Prince of Samma Dynasty (Jam)
- Died: February 1522 Chelhar, Chachkan, Samma Sulatanate
- Burial: Makli
- Wife: Bibi Ruqayya binte Muzaffar Shah II

Names
- Jam Haibat Ali Khan bin Salahuddin Shah
- Branch: House of Unar
- Dynasty: Samma Dynasty
- Father: Jam Salahuddin II
- Religion: Sunni Islam
- Allegiance: Jam Salahuddin II
- Conflicts: Samanagar Compaign 1512; Conquest of Samanagar 1521; Battle of Chelhar †;

= Jam Haibat Khan =

Samma Prince, Son of Jam Salahuddin II

Jam Haibat Khan (Sindhi: ڄام هيبت خان) was a prince of the Samma dynasty, and son of Jam Salahuddin II. He was captured during the Battle of Chelhar and was executed in 1522 on the orders of Mir Khushi Muhammad Beglar, an Arghun commander.

==Life==

He was the son of Jam Salahuddin II, the Samma Sultan of the Samma Dynasty, who ascended to the throne of Sindh by force under the title Salahuddin Shah II and reigned for eight months in 1512 and another four months between 1521-1522.Haibat spent his early life in the Kingdom of Cutch and the Gujarat Sultanate, where his aunt and father's first cousin, Bibi Rani, was married to Muzaffar Shah II of Gujarat. Haibat Khan's wife was the daughter of one of the Rajput wives of Muzaffar Shah II and a sister of Mahmud Shah II of Gujarat Sultanate.

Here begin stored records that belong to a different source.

microRNA 183
KEGG ortholog K17116
Symbol: MIR183

Pathways
- MicroRNAs in cancer (map05206)

Functional classification
- KEGG Orthology (KO) > Brite Hierarchies > Protein families: signaling and cellular processes > Exosome
- KEGG Orthology (KO) > Brite Hierarchies > RNA family > Non-coding RNAs
- Exosome > Exosomal RNA > Exosomal RNA of haemopoietic cells
- Exosome > Exosomal RNA > Exosomal RNA of renal carcinoma cells
- Non-coding RNAs > Other eukaryotic RNA > Micro RNA

Genes in model organisms
- Homo sapiens (human): MIR183
- Mus musculus (house mouse): Mir183
- Rattus norvegicus (rat): Mir183, Mir3553
- Danio rerio (zebrafish): dre-mir-183

References
- Zhu W et al. Overexpression of members of the microRNA-183 family is a risk factor for lung cancer: a case control study. BMC Cancer 11:393 (2011) PMID:21920043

According to the Mirat-i-Sikandari, his wife's name was 'Ruqayya'. He participated alongside his father, Jam Salahuddin II, in two invasions of Sindh against Jam Feroz II, first in 1512 and again in 1521. Haibat was the commander of the advance guard during the Battle of Chelhar, which was fought against the Arghuns in 1522 at the battlefield of Chelhar. After getting captured he was martyred at the same battlefieled. Beglarnama gives Haibat's name as "Jam Fateh Khan".

==Sources==
Primary sources mentioning Jam Haibat Khan are Beglarnama, Tabaqat-i-Akbari, Mirat-i-Sikandari, and Tarikhi-i-Masumi.